Thursday, November 10, 2016

Bonneville Power Administration Rate Proposal Focuses on Cost Management, Maintaining Value (Bonneville Power Administration)

(PORTLAND, OR) – The Bonneville Power Administration today released its initial rate proposal, which will support investments in the Federal Columbia River Power System that provides renewable hydropower to 142 Northwest public utilities. The proposed rates for fiscal years 2018 and 2019 will also support investments to sustain and expand the federal transmission system. BPA is proposing a 3.5 percent average wholesale power rate increase and a 1.1 percent average increase to transmission rates for the two-year rate period.

“These rates represent months of work to reduce budgets and focus on cost-management measures to lower expected rate increases,” said Elliot Mainzer, BPA’s administrator and chief executive officer. “The steps we have taken so far for the 2018-2019 rate period have begun to shift BPA onto a more sustainable rate trajectory and demonstrate our commitment to remaining our customers’ wholesale provider of choice.”

BPA started discussions on expense and capital spending levels for fiscal years 2018 and 2019 in June during the Integrated Program Review and Capital Investment Review process. Customers, constituents and stakeholders from around the region participated in the process by taking a thorough look at BPA’s proposed spending levels. BPA has used aggressive cost management, disciplined budgeting practices, operational efficiency and revenue enhancements to lower expected costs in the final spending levels released in October.

The average proposed wholesale power rate is $34.94 per megawatt hour, an increase of 3.5 percent for the rate period, or 1.7 percent annually. About half of the rate increase is due to higher program costs such as the operations and maintenance expenses BPA pays to the Corps of Engineers and the Bureau of Reclamation to run the federal hydro facilities, and increased costs of the fish and wildlife program. The other half of the rate increase is due to lower forecast sales due to general regional load loss and a slight reduction in forecast system generation. In addition, many power customers will see a lower proposed rate increase of 2.3 percent due to a one-time credit that was generated from savings created from Regional Cooperation Debt transactions that were initiated in 2014.

Transmission Services was able to minimize spending increases by focusing on mission-critical work and planning investments that provide the greatest benefit to ratepayers, which is reflected in the 1.1 percent average transmission rate increase for the rate period or 0.5 percent annually. BPA believes it will still be able to provide reliable transmission service to its customers and invest in substantial capital projects during the upcoming rate period while delivering a rate increase that is less than the rate of inflation.

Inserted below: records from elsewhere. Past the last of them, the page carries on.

A KEGG organism pathway
Organism: Thermochaetoides thermophila (Eukaryotes > Fungi > Ascomycetes > Sordariomycetes)

Reaction sequence 1:
1. L-Valine <=> 3-Methyl-2-oxobutanoic acid. L-Valine + 2-Oxoglutarate <=> 3-Methyl-2-oxobutanoic acid + L-Glutamate (R01214, EC 2.6.1.42). Catalysed by branched-chain amino acid aminotransferase: CTHT_0042870, CTHT_0055720, CTHT_0062930.
2. 3-Methyl-2-oxobutanoic acid => 2-Dehydropantoate. 5,10-Methylenetetrahydrofolate + 3-Methyl-2-oxobutanoic acid + H2O <=> Tetrahydrofolate + 2-Dehydropantoate (R01226, EC 2.1.2.11). Catalysed by 3-methyl-2-oxobutanoate hydroxymethyltransferase: CTHT_0040620.
3. 2-Dehydropantoate <=> (R)-Pantoate. (R)-Pantoate + NADP+ <=> 2-Dehydropantoate + NADPH + H+ (R02472, EC 1.1.1.169). Catalysed by 2-dehydropantoate 2-reductase: CTHT_0039550.
4. New starting compound: L-Aspartate => beta-Alanine. Reaction R00489. No gene of this genome is placed on this step.
5. (R)-Pantoate + beta-Alanine => Pantothenate. ATP + (R)-Pantoate + beta-Alanine <=> AMP + Diphosphate + Pantothenate (R02473, EC 6.3.2.1). Catalysed by pantoate--beta-alanine ligase: CTHT_0031170.

Reaction sequence 2:
1. Pantothenate => D-4'-Phosphopantothenate. ATP + Pantothenate <=> ADP + D-4'-Phosphopantothenate (R03018, EC 2.7.1.33). Catalysed by type II pantothenate kinase: CTHT_0014340.
2. D-4'-Phosphopantothenate => (R)-4'-Phosphopantothenoyl-L-cysteine. ATP + D-4'-Phosphopantothenate + L-Cysteine <=> AMP + Diphosphate + (R)-4'-Phosphopantothenoyl-L-cysteine (R04230, EC 6.3.2.51). Catalysed by phosphopantothenate---cysteine ligase (ATP): CTHT_0012610.
3. (R)-4'-Phosphopantothenoyl-L-cysteine => Pantetheine 4'-phosphate. (R)-4'-Phosphopantothenoyl-L-cysteine <=> Pantetheine 4'-phosphate + CO2 (R03269, EC 4.1.1.36). Catalysed by phosphopantothenoylcysteine decarboxylase: CTHT_0062460.
4. Pantetheine 4'-phosphate <=> Dephospho-CoA. Reaction R03035. No gene of this genome is placed on this step.
5. Dephospho-CoA => CoA. ATP + Dephospho-CoA <=> ADP + CoA (R00130, EC 2.7.1.24). Catalysed by dephospho-CoA kinase: CTHT_0024520.

Further reactions:
3-Aminopropanal => beta-Alanine. 3-Aminopropanal + NAD+ + H2O <=> beta-Alanine + NADH + H+ (R00904, EC 1.2.1.3). Catalysed by aldehyde dehydrogenase (NAD+): CTHT_0006570, CTHT_0024230.
CoA + Apo-[acyl-carrier protein] => Acyl-carrier protein + Adenosine 3',5'-bisphosphate. CoA + Apo-[acyl-carrier protein] <=> Adenosine 3',5'-bisphosphate + Acyl-carrier protein (R01625, EC 2.7.8.-). Catalysed by 4'-phosphopantetheinyl transferase: CTHT_0015130.
Pyruvate => (S)-2-Acetolactate. (S)-2-Acetolactate + CO2 <=> 2 Pyruvate (R00226, EC 2.2.1.6). Catalysed by acetolactate synthase I/II/III large subunit: CTHT_0031330; acetolactate synthase I/III small subunit: CTHT_0008710.
(S)-2-Acetolactate => (R)-2,3-Dihydroxy-3-methylbutanoate. (R)-2,3-Dihydroxy-3-methylbutanoate + NADP+ <=> (S)-2-Acetolactate + NADPH + H+ (R04439, EC 1.1.1.86). Catalysed by ketol-acid reductoisomerase: CTHT_0051680.
(R)-2,3-Dihydroxy-3-methylbutanoate => 3-Methyl-2-oxobutanoic acid. (R)-2,3-Dihydroxy-3-methylbutanoate <=> 3-Methyl-2-oxobutanoic acid + H2O (R04441, EC 4.2.1.9). Catalysed by dihydroxy-acid dehydratase: CTHT_0072480, CTHT_0068400.
Pantetheine => Pantetheine 4'-phosphate. ATP + Pantetheine <=> ADP + Pantetheine 4'-phosphate (R02971, EC 2.7.1.33). Catalysed by type II pantothenate kinase: CTHT_0014340.
N-((R)-Pantothenoyl)-L-cysteine => (R)-4'-Phosphopantothenoyl-L-cysteine. ATP + N-((R)-Pantothenoyl)-L-cysteine <=> ADP + (R)-4'-Phosphopantothenoyl-L-cysteine (R04391, EC 2.7.1.33). Catalysed by type II pantothenate kinase: CTHT_0014340.

Name of this pathway: Pantothenate and CoA biosynthesis - Thermochaetoides thermophila
KEGG pathway cthr00770
Class: Metabolism > Metabolism of cofactors and vitamins

Modules complete in this genome:
Valine/isoleucine biosynthesis, pyruvate => valine / 2-oxobutanoate => isoleucine (M00019)
Organism: Homo sapiens
Modification: phosphorylation
Evidence: text mining, prediction, high-throughput screens or automatic expansion of pathway diagrams; not curated as such by hand; the effect may be indirect

Proteins and sites reported downstream:
- CHEK1: Ser345 [REACH; PMID 18346918]

Upstream protein: BCL6
Protein name: B-cell lymphoma 6 protein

BPA is also proposing a new financial reserves policy in this initial rate proposal that will set targets for financial reserves levels. The proposed policy is intended to maintain and strengthen BPA’s financial health, as well as support BPA’s credit rating.

“BPA is committed to working with customers and other constituents to identify additional cost-management alternatives through the IPR 2 process,” said Mainzer. BPA will hold an IPR 2 process in February to discuss a few unresolved cost areas where the greatest potential exists to further reduce near-term spending as BPA continues to focus on cost containment.

The rate-setting process begins in November and will culminate with final rate decisions in July 2017; the new rates will take effect on Oct. 1, 2017.


BPA is a nonprofit federal wholesale utility that receives no congressional appropriations and must recover its costs through its rates. The new rates will affect local retail utilities differently depending on the amount of power and type of services they purchase from BPA. Local utilities ultimately determine the impact of BPA rates on individual businesses and residents.